Brian Malin of BMJR Model Products (http://www.bmjrmodels.com) and I share an interest in the vintage pattern models that helped set the performance standards of the late 50’s and early 60’s. After reading about some of my half size versions of some of those designs he thought it might be nice to expand his line of laser cut kits to include a few. The idea of doing them at half size comes from transportability, storage, and flying site options. Their size and weight make them ideal for the smaller flying venues.

Brian invited me to participate in the kit development since I had some recent experience. As a result his first kits in the vintage pattern ½ series will be the three that I had in hand. These are the 1958 Fred Dunn designed Astro Hog, the 1960 Ed Kasmirski Orion, and the 1963 Ed Kasmerski Taurus. Photos have been provided of my one off models to given you a reference for the models involved.

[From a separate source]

Genes (659): SLC20A2, NR1D2, ACTB, KDELR2, TXNDC17, ZNF710, UBIAD1, GFPT2, SLC2A1, IPO4, SDHAF1, HLA-DOB, CHTOP, USP28, CYB5B, SUPT3H, FAM50A, ACO2, NAA15, NXT1, RUNDC1, SPICE1, TIMM10B, PPP1CA, PHF13, EMC6, TMEM229B, FAM117A, ERCC6L, FMNL2, PPA1, CTBP1, HSPA13, MGAT5, GFUS, RRAGC, MYH14, TADA2A, HSD17B4, AP3B1, GDI2, BTN3A3, TBL1XR1, POP7, CDK4, PPP2R2A, ZMAT5, TMX1, KDSR, ANKIB1, STX4, INTS6, HDAC9, CSK, PTTG1, CYB561A3, SH3GL1, TP53, MYBL2, ARID1B, DNAJC11, STX12, H2AC8, PDCD7, PRPF40A, RRAGA, RAB1B, ZNF174, ZFP69B, HADHA, EAF1, TRIM3, PAK2, PMM2, BTBD6, CRK, DYNLT1, CAP1, SENP7, APEX2, NUSAP1, UBE2G1, FBXO27, TMEM182, VPS4A, YES1, TFDP1, TRAPPC2L, YJU2, RBM27, CLN8, HEATR3, MID1IP1, ATP1B3, MAIP1, YAP1, RFX1, CCDC136, PROM1, CRKL, MEN1, CYREN, PRKAB1, ECHS1, EXOC6, SNRNP40, P2RX5, C5orf15, ISCA1, ZNF574, ARF6, MUS81, ZNF823, NUP50, CNOT3, NMNAT1, PARVA, SYK, PDS5B, MYH9, LMO2, WDR1, CALM3, CDK8, RPL17, RMI1, STC1, LRRC56, TUBB4B, RANBP10, MPRIP, ZNF780A, AKT1, TIMM50, KATNA1, PPP1CC, SLC7A1, MOSPD2, FERMT2, SMARCA4, STARD10, ISL2, PPP2R1A, ANKRD46, TIMM8A, CMTM8, SMIM22, BRAT1, AMIGO2, EEF1D, MEA1, HDAC8, PTK2, ZFX, CAMK2N2, CANX, ACOX1, RAC1, SLC18B1, CXCL3, FBXO42, TXNL1, PRPS1, ZNF236, WDR70, CFL1, NAF1, LRRC37A3, MAP2K3, STAG2, ITPA, TLN1, NAPG, FAM219B, STING1, EPC2, SPTSSA, ZNF566, ACTR1A, WNK1, SYNE3, NFATC3, NOTCH1, GSR, NCOR1, WWTR1, RBFA, ATP6V0A2, ATP6V1C1, DYNLL1, PSMB5, NAMPT, METTL17, DOK3, DDX17, PRMT5, ZNF44, VPS33A, SUPT16H, GAK, TIMM17A, PSAT1, IPO5, RPL22L1, PUDP, TUBB, STAG1, CHMP1A, SLC25A19, RPP25L, FLVCR1, RBM5, AGPAT5, PSMG1, FGFR2, SLF1, GPC6, PPAN, MAT2A, DTNB, HDX, MAGOH, USP27X, CYB561D2, LYSMD1, IDH3A, RNF4, CNDP2, HSPA8, HSD17B7, TRNAU1AP, FGFR4, PELO, STAMBP, HIC2, RHOA, MDH2, ZNF212, NRDC, HCN2, AP2A1, IL17RB, E2F1, ST3GAL2, IRS1, SMARCA2, LDHA, SUCLG1, GXYLT2, JMJD1C, BATF3, UBE2Z, DEPDC7, EPC1, SETDB2, CUL4B, TDG, ASF1B, EIF1AX, ZNF296, LY96, BUD31, SEC23B, TDP2, HSD17B12, TCF7L1, TWF1, ATP6V0E1, LPIN3, RPS4X, CYB5R4, MARCHF2, AP2B1, USP14, GFPT1, SAMD4B, BCR, DIAPH1, PCGF3, NABP2, CDK2, LDAH, GPR137C, C5, CRYZ, DOLPP1, PABPC1, ULK4, PLAA, TSLIG3C, ORC4, MCL1, CHMP3, JARID2, METTL16, ATP1A1, CTPS1, NCF2, CLK2, CDK6, IL13RA1, TRIT1, STXBP4, REPIN1, ARID1A, DGAT2, PRRC2A, ZNF773, TLCD5, UPF3B, PIK3R3, JAK2, ATP6V1G1, CD37, PSMB6, SERF2, ELMO2, ADSS2, CD46, ZDHHC3, LDHB, PSAP, CYB5R3, CCNL1, DYNC1LI2, DNAJC3, HDAC1, GAS2, TIMM22, TRPM7, HYLS1, FDX1, JAK1, PLAT, CHCHD3, DNM3, TMEM63C, CAB39, PYCR2, GATC, YRDC, VIM, RPL36AL, PEX11G, ELP5, EMC3, CCND1, PPIL1, IGFBP2, TMEM50A, CEPT1, JUP, MTPAP, ZNF407, CUL4A, UBP1, HERC5, CFAP20, ATP2A1, ALDOA, DDX27, GNG7, VPS45, FBRSL1, HNRNPLL, CHFR, ORC6, PTDSS2, MBD3, PACRGL, NDE1, CDH1, AAMP, NRBP1, ELL, UBE2F, PFKFB4, PTPRM, AAR2, REEP4, DCPS, MTERF4, DARS1, SRSF11, RAP1GDS1, PTP4A2, SLC31A1, DDX5, MROH6, IWS1, CCDC6, C5orf63, PPP2CA, PREB, ATP2B1, VTA1, UBE2W, ZNF593, PSTPIP2, MAN1A2, MEF2B, ARF1, CKS1B, HSPA14, WRN, XRCC3, EPAS1, INF2, CDK3, EXOC6B, CD2BP2, RNF25, CDCA4, NBAS, ESRP1, ACTR3, XYLT2, GTPBP2, GRPEL1, PFN1, HK2, TRIM65, PTAR1, ARHGEF7, RHEB, MAP4K1, GSPT1, ZCCHC3, SPTLC2, PDHB, BTF3, UPF3A, DDX3X, MON2, LRP11, FAM177A1, COL5A2, UBE2A, PXN, ARMC7, DPP3, CHML, TMEM260, GNB1, DLX5, ZNF816, PDE4A, RIC1, CYB5A, ZMYM3, KRT16, SCMH1, SLC20A1, AP1B1, WRAP73, SLC7A6, SLC25A3, CSNK1G3, SEC11C, EFR3A, LRPPRC, IREB2, CALU, EIF1, SLC67A2, UQCC3, PTDSS1, ARMCX2, NOP9, DERL2, IGFBP5, GPX1, ATP6V1B2, CHIC1, N4BP1, PITPNC1, STAC3, RAB32, SIDT2, KAT2A, IMPDH2, ARPC1A, NMT1, MATN3, REXO2, MAGT1, CCDC61, NCDN, SCRN3, HBS1L, MED1, DNAJC19, PRDX2, SCD, BTBD9, NAA16, ERMP1, AIFM1, ZNF697, CCDC149, TMEM222, OXSR1, PRPS2, C18orf21, LDLRAP1, FSAF1, CEP55, SND1, DMXL1, KLC1, CELSR3, TAF1D, ZKSCAN1, SLC16A3, ACSL3, ATP7A, SLC25A28, CTNNB1, NEMF, HYPK, FBXW11, TAF1, SRD5A3, NEDD1, COIL, PGAP1, ZMYND8, GCNT3, UBE2M, PDCD2, GLIPR2, PRKCE, PRELID3B, CCDC32, SNAI2, TUT7, KHSRP, RBBP7, NOXA1, TMEM11, GJC1, TMEM43, ZNF462, COQ10B, VPS26A, NME2, CTDNEP1, DUSP4, RANBP9, RAB6A, GABPB1, ZNRD2, WDR73, SUCLA2, HDAC2, RFTN1, ARF4, BRD2, APRT, TMEM63A, HNRNPH1, UGCG, CDS2, CSTF2, MAGOHB, RGS5, CSNK2A1, EIF4A1, SIVA1, ADD2, ZFP36L1, MSANTD3, NDOR1, TRUB1, DHRS7B, CHMP4B, UAP1, PER1, PSMG2, TMEM165, FUBP1, H1-10, EAF2, NAA10, LNX1, EMC4, ITGB5, DNM2, TFDP2, THAP1, DGCR2, NR2F2, BRIP1, TTC7A, STRIP1, LCMT2, PRDX6, PRDX1, RSBN1, LUC7L2, MYLIP, DDX39B, DHX35, FAM13B, GPAT4, BACC1, CWF19L1, FAM50B, MTF1, ZSWIM3, KDM8, IPO11, PAPSS1, COPG1, EIF5A, COPE, KIF11, CDCA7, SKAP2, AHCYL1, TRA2B, INA, ARRDC2, UBE2S, RARA, AGPAT1, FNTB, MEF2C, APOM, SMARCC2, RPL32, NUP43, FERMT1, MSTO1, MTMR2, GLIPR1, PPM1G, FCHO2, TNS2, HNF4G, ZNF12, WDR77, CHM, SLC16A1, TIAL1, RBSN, TMX2, VRK1, NDUFB6, THTPA, NIPSNAP3A, VPS4B, NDUFAF5, ADCK1, ENO1, MSL3, NFE2L1, ATL2, SNAP23
Column: 44320_2025_103_MOESM3_ESM.xlsx-data-buffered_gene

Work started on the project back in November 2008 and the Kasmerski Orion will be the first kit released. I became immersed in that project to the point that I failed to do a build thread here in RC Groups. I wanted to change that with the next kit being developed for release. That is the Kasmirski Taurus. So after this long winded introduction, let’s get started with the beta build of the BMJR half size Kasmirski Taurus.

Paul Bradley
Last edited by PaulBrad; Oct 27, 2009 at 10:23 PM.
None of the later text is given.